Recientemente encontré a Tiburón Morales en un establecimiento de la santiaguera calle Enramadas. Navegando con el tiempo y sin estancarse en las etapas, el ex pelotero insiste en usar su sombrero, y por debajo aflora su particular melena. No le falta a su conjunto la camisa de mangas largas que, con un aire al estilo «majata», lo diferencia.
Voy más allá y veo a Pedrito Calvo, cantando El negro está cocinando, y entre el «que no me toquen la puerta, no, no no...», aparece el hombre que ya es historia por su capacidad vocal, pero también por su imagen.

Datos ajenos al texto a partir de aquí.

spliceosomal complex
Candida parapsilosis CDC317, Gene Ontology annotations

Any of a series of ribonucleoprotein complexes that contain snRNA(s) and small nuclear ribonucleoproteins (snRNPs), and are formed sequentially during the spliceosomal splicing of one or more substrate RNAs, and which also contain the RNA substrate(s) from the initial target RNAs of splicing, the splicing intermediate RNA(s), to the final RNA products. During cis-splicing, the initial target RNA is a single, contiguous RNA transcript, whether mRNA, snoRNA, etc., and the released products are a spliced RNA and an excised intron, generally as a lariat structure. During trans-splicing, there are two initial substrate RNAs, the spliced leader RNA and a pre-mRNA.

Identifier: GO:0005681
Synonyms: spliceosome complex
Parent terms: is a nuclear protein-containing complex; is a ribonucleoprotein complex
Child terms with annotated genes: U2-type spliceosomal complex (6); prespliceosome (2); catalytic step 2 spliceosome (1); post-mRNA release spliceosomal complex (13)
Aspect: cellular component
Evidence codes: IEA electronic annotation

Genes annotated directly: part of, IEA (18):
CPAR2_211300, PRP8, PRP45, CPAR2_401770, CPAR2_504160, CPAR2_202740, CPAR2_501980, CPAR2_202020, CPAR2_407860, SMD3, CPAR2_213580, SMD2, CPAR2_210800, ISY1, CPAR2_807940, CPAR2_207820, CPAR2_303430, BUD31

Further genes annotated to more specific terms (7):
CPAR2_503680 CPAR2_201390 CPAR2_108740 CPAR2_212240 CPAR2_108080 HSP60 SSA2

Miro ahora una portada de un disco LP de los 80. En ella se retratan los integrantes de una agrupación con sus instrumentos. Llevan ropas que, aún con diseños disímiles a los de los vocalistas y el director, proyectan la idea de que representan a una agrupación popular. Porque los vestuarios muestran esa compatibilidad, ese todo que los define como orquesta.
Los veo ahora y me entusiasmo con lo nuevo que traen. Pero aprecio que los aires modernos le han inculcado esa otra cara de las modas que apunta a la frivolidad. Y, sin darse cuenta, exhiben atuendos triviales que poco le aportan a la identidad que enarbolan con sus textos.
Hay valía en lo que hacen, aunque les falla ese esencial concepto colectivo de pertenecer a algo. De ser únicos entre los muchos que cultivan los géneros que interpretan. Ganándoselo, además de por talento, por cómo se proyectan en cada ocasión que suben al escenario.